We know that in the early churchwomen were just as likely to be punished as the men, but maybe this was not the case at the time of Jesus death.
Looking at the people gathered around the cross, we see women and a young disciple. We don’t know how old he was but, possibly quite young, a teenager perhaps rather than a working man and therefore not seen as a potential threat.
Jesus’ followers, including the disciples, had gone into hiding, too afraid to be seen. Peter, of course, had tried to follow but had been scared into denying he even knew Jesus.
This is the last time we meet Jesus’ mother in the gospel story. At the very beginning of Jesus ministry, at a wedding in Cana, she simply tells the servants to do what he tells them. She knew that the way to get things done was to listen to him and do whatever he said. John clearly tells us that changing water into wine was the first of a sequence of signs by which Jesus clearly revealed his glory; who he really was - and showed his compassion
But, how could Mary know this? How as she, with her friends and the young man, standing at the foot of a cross on which her first-born son is dying in excruciating agony, could she possibly understand?
And yet, in the midst of that very agony, in that horrendous sense of desertion as he bears the weight of all the evil in the world, he sees them and has compassion on them.
In one extraordinary sentence he asks his mother to look after the disciple “Woman, behold your son” but asks the disciple to not only look after his mother but to care for her as he would his own mother. “Behold your mother”.
They were not related as far as we know and it would be more customary for Jesus’ own brothers and sisters to look after Mary.
Perhaps It would be difficult for them as kin of a convicted revolutionary, we don’t really know. What we do know is that from that moment, the disciple takes Jesus mother into his own home and welcomes her as though she were his own mother.
With our own benefit of hindsight, knowing what happens afterwards, it would be too easy to assume that Mary understood that this was Jesus’ time, this was the moment that his whole life had been leading up to.
This was the moment when the water of life is turned into the rich wine of God’s love - poured out for all humanity.
Jesus is a liberating King
Reading: John 19:28-37
Reflection by the Reverend Canon Simon Everett
So now the end is near and Jesus having endured the cross for approximately six hours not unnaturally thirsts.
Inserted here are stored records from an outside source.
Tryptophan metabolism - Ochrobactrum sp. MT180101
KEGG pathway ocr00380
Organism: Ochrobactrum sp. MT180101 (Prokaryotes > Bacteria > Alphaproteobacteria > Ochrobactrum)
Class: Metabolism > Amino acid metabolism

## Reactions
3-Hydroxy-L-kynurenine => 3-Hydroxyanthranilate. 3-Hydroxy-L-kynurenine + H2O <=> 3-Hydroxyanthranilate + L-Alanine (R02668, EC 3.7.1.3). Catalysed by kynureninase: HGK82_22865.
3-Hydroxyanthranilate => 2-Amino-3-carboxymuconate semialdehyde. 3-Hydroxyanthranilate + Oxygen <=> 2-Amino-3-carboxymuconate semialdehyde (R02665, EC 1.13.11.6). Catalysed by 3-hydroxyanthranilate 3,4-dioxygenase: HGK82_15135.
3-Hydroxyanthranilate => Cinnavalininate. 2 3-Hydroxyanthranilate + 4 Oxygen <=> Cinnavalininate + 2 Superoxide + 2 Hydrogen peroxide + 2 H+ (R02670, EC 1.11.1.6). Catalysed by catalase: HGK82_18395.
Indole-3-acetaldehyde => Indole-3-acetate. Indole-3-acetaldehyde + NAD+ + H2O <=> Indole-3-acetate + NADH + H+ (R02678, EC 1.2.1.3). Catalysed by aldehyde dehydrogenase (NAD+): HGK82_09560, HGK82_17245, HGK82_21380, HGK82_24205.
(Indol-3-yl)acetamide => Indole-3-acetate. (Indol-3-yl)acetamide + H2O <=> Indole-3-acetate + Ammonia (R03096, EC 3.5.1.4). Catalysed by amidase: HGK82_14410, HGK82_19030.
L-Formylkynurenine => Formylanthranilate. L-Formylkynurenine + H2O <=> Formylanthranilate + L-Alanine (R03936, EC 3.7.1.3). Catalysed by kynureninase: HGK82_22865.
L-Kynurenine => Anthranilate. L-Kynurenine + H2O <=> Anthranilate + L-Alanine (R00987, EC 3.7.1.3). Catalysed by kynureninase: HGK82_22865.
3-Hydroxykynurenamine => 4,8-Dihydroxyquinoline. 3-Hydroxykynurenamine + Oxygen <=> 4,8-Dihydroxyquinoline + Ammonia + Hydrogen peroxide (R04907, EC 1.4.3.4). Catalysed by monoamine oxidase: HGK82_24620.
2-Oxoadipate => Glutaryl-CoA. 2-Oxoadipate + CoA + NAD+ <=> Glutaryl-CoA + CO2 + NADH + H+ (R01933, EC 1.2.1.-). Catalysed by dihydrolipoyl dehydrogenase: lpdA (HGK82_05595), HGK82_11390, lpdA (HGK82_20250); 2-oxoglutarate dehydrogenase E2 component (dihydrolipoamide succinyltransferase): odhB (HGK82_11410).
Glutaryl-CoA => Crotonoyl-CoA. Glutaryl-CoA + Electron-transferring flavoprotein <=> Crotonoyl-CoA + Reduced electron-transferring flavoprotein + CO2 (R02488, EC 1.3.8.6). Catalysed by glutaryl-CoA dehydrogenase: HGK82_05085.
Crotonoyl-CoA => (S)-3-Hydroxybutanoyl-CoA. (S)-3-Hydroxybutanoyl-CoA <=> Crotonoyl-CoA + H2O (R03026, EC 4.2.1.17). Catalysed by enoyl-CoA hydratase: HGK82_12405; 3-hydroxyacyl-CoA dehydrogenase / enoyl-CoA hydratase / 3-hydroxybutyryl-CoA epimerase: HGK82_22905.
(S)-3-Hydroxybutanoyl-CoA => Acetoacetyl-CoA. (S)-3-Hydroxybutanoyl-CoA + NAD+ <=> Acetoacetyl-CoA + NADH + H+ (R01975, EC 1.1.1.35). Catalysed by 3-hydroxyacyl-CoA dehydrogenase / enoyl-CoA hydratase / 3-hydroxybutyryl-CoA epimerase: HGK82_22905.
Acetoacetyl-CoA => Acetyl-CoA. 2 Acetyl-CoA <=> CoA + Acetoacetyl-CoA (R00238, EC 2.3.1.9). Catalysed by acetyl-CoA C-acetyltransferase: HGK82_06820, HGK82_10385, HGK82_18660, HGK82_22910.
5-Hydroxykynurenamine => 4,6-Dihydroxyquinoline. 5-Hydroxykynurenamine + H2O + Oxygen <=> 4,6-Dihydroxyquinoline + Ammonia + Hydrogen peroxide + H2O (R04908, EC 1.4.3.4). Catalysed by monoamine oxidase: HGK82_24620.
Serotonin => 5-Hydroxyindoleacetaldehyde. Serotonin + H2O + Oxygen <=> 5-Hydroxyindoleacetaldehyde + Ammonia + Hydrogen peroxide (R02908, EC 1.4.3.4). Catalysed by monoamine oxidase: HGK82_24620.
5-Hydroxyindoleacetaldehyde => 5-Hydroxyindoleacetate. 5-Hydroxyindoleacetaldehyde + NAD+ + H2O <=> 5-Hydroxyindoleacetate + H+ + NADH (R04903, EC 1.2.1.3). Catalysed by aldehyde dehydrogenase (NAD+): HGK82_09560, HGK82_17245, HGK82_21380, HGK82_24205.
Tryptamine => Indole-3-acetaldehyde. Tryptamine + H2O + Oxygen <=> Indole-3-acetaldehyde + Ammonia + Hydrogen peroxide (R02173, EC 1.4.3.4). Catalysed by monoamine oxidase: HGK82_24620.

## Compounds on the map
Acetyl-CoA; L-Tryptophan; Anthranilate; 2-Oxoadipate; L-Kynurenine; Indolepyruvate; Acetoacetyl-CoA; Tryptamine; Indole; Glutaryl-CoA; 3-Hydroxyanthranilate; Indole-3-acetaldehyde; 5-Hydroxy-L-tryptophan; Serotonin; Crotonoyl-CoA; Indole-3-acetate; Indole-3-ethanol; N-Acetylserotonin; 7,8-Dihydroxykynurenate; (S)-3-Hydroxybutanoyl-CoA; 7,8-Dihydro-7,8-dihydroxykynurenate; 4-(2-Aminophenyl)-2,4-dioxobutanoate; Melatonin; 4-Hydroxy-2-quinolinecarboxylic acid; 2-Aminophenol; 2-Aminophenoxazin-3-one; N-Acetylisatin; 2-Aminomuconate; N-Acetylindoxyl; Xanthurenic acid; (Indol-3-yl)acetamide; L-Formylkynurenine; 2,3-Dihydroxyindole; Indole-3-acetaldehyde oxime; 3-Indoleacetonitrile; 3-Hydroxy-L-kynurenine; (Indol-3-yl)glycolaldehyde; gamma-Oxalocrotonate; 2-Formylaminobenzaldehyde; Quinolinate; 2-Aminomuconate semialdehyde; 2-Amino-3-carboxymuconate semialdehyde; 5-Hydroxyindoleacetaldehyde; 5-Hydroxyindoleacetate; 3-Hydroxykynurenamine; 4,8-Dihydroxyquinoline; 5-Hydroxykynurenamine; 4,6-Dihydroxyquinoline; Cinnavalininate; 5-(3'-Carboxy-3'-oxopropenyl)-4,6-dihydroxypicolinate; Formyl-N-acetyl-5-methoxykynurenamine; 6-Hydroxymelatonin; 3-Methylindolepyruvate; 4-(2-Amino-3-hydroxyphenyl)-2,4-dioxobutanoate; 5-Hydroxyindolepyruvate; Formyl-5-hydroxykynurenamine; 5-Hydroxy-N-formylkynurenine; 5-Hydroxykynurenine; 4-(2-Amino-5-hydroxyphenyl)-2,4-dioxobutanoate; Formylanthranilate; 5-(2'-Formylethyl)-4,6-dihydroxypicolinate; 5-(2'-Carboxyethyl)-4,6-dihydroxypicolinate; 5-(3'-Carboxy-3'-oxopropyl)-4,6-dihydroxypicolinate; Indoxyl; 5-Methoxytryptamine; 5-Methoxyindoleacetate; 6-Hydroxykynurenate; 8-Methoxykynurenate; 3-Methoxyanthranilate; 5-Hydroxyindoleacetylglycine; 3-Methyldioxyindole; 2-Formaminobenzoylacetate; Glucobrassicin; N-Methylserotonin; N-Methyltryptamine; Skatole; Picolinic acid; Indolylmethylthiohydroximate; Indolylmethyl-desulfoglucosinolate; S-(Indolylmethylthiohydroximoyl)-L-cysteine; N-Hydroxyl-tryptamine; (R)-(Indol-3-yl)lactate; 2-Oxoindole-3-acetate

## Related pathways
Glycolysis / Gluconeogenesis; Benzoate degradation; Phenylalanine, tyrosine and tryptophan biosynthesis; Aminobenzoate degradation; Nicotinate and nicotinamide metabolism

Quite possibly the last time he had had a proper drink would have been at the last supper. Since then so much had happened, not least his different trials, his flogging and other abuse, his hot dusty walk to Golgotha, and then the brutality of being nailed to the cross and left to hang there in the constantly warming heat of the Middle-Eastern sun. It is no wonder Jesus thirsts.
But there is a deeper thirst that Jesus feels at this time: a thirst for God – a thirst that was totally foreign to the Son of God. All his earthly life Jesus had had the closest of relationships with his heavenly Father, but now on the cross that relationship would be broken, as the sins of the world weighed heavy on his shoulders. In Mark’s Gospel Jesus cries out as he feels abandoned by God, John has Jesus thirsting after his Father. Perhaps he was meditating on Psalm 63:
O God, you are my God, earnestly I seek you; my soul thirsts for you, my body longs for you, in a dry and weary land where there is no water.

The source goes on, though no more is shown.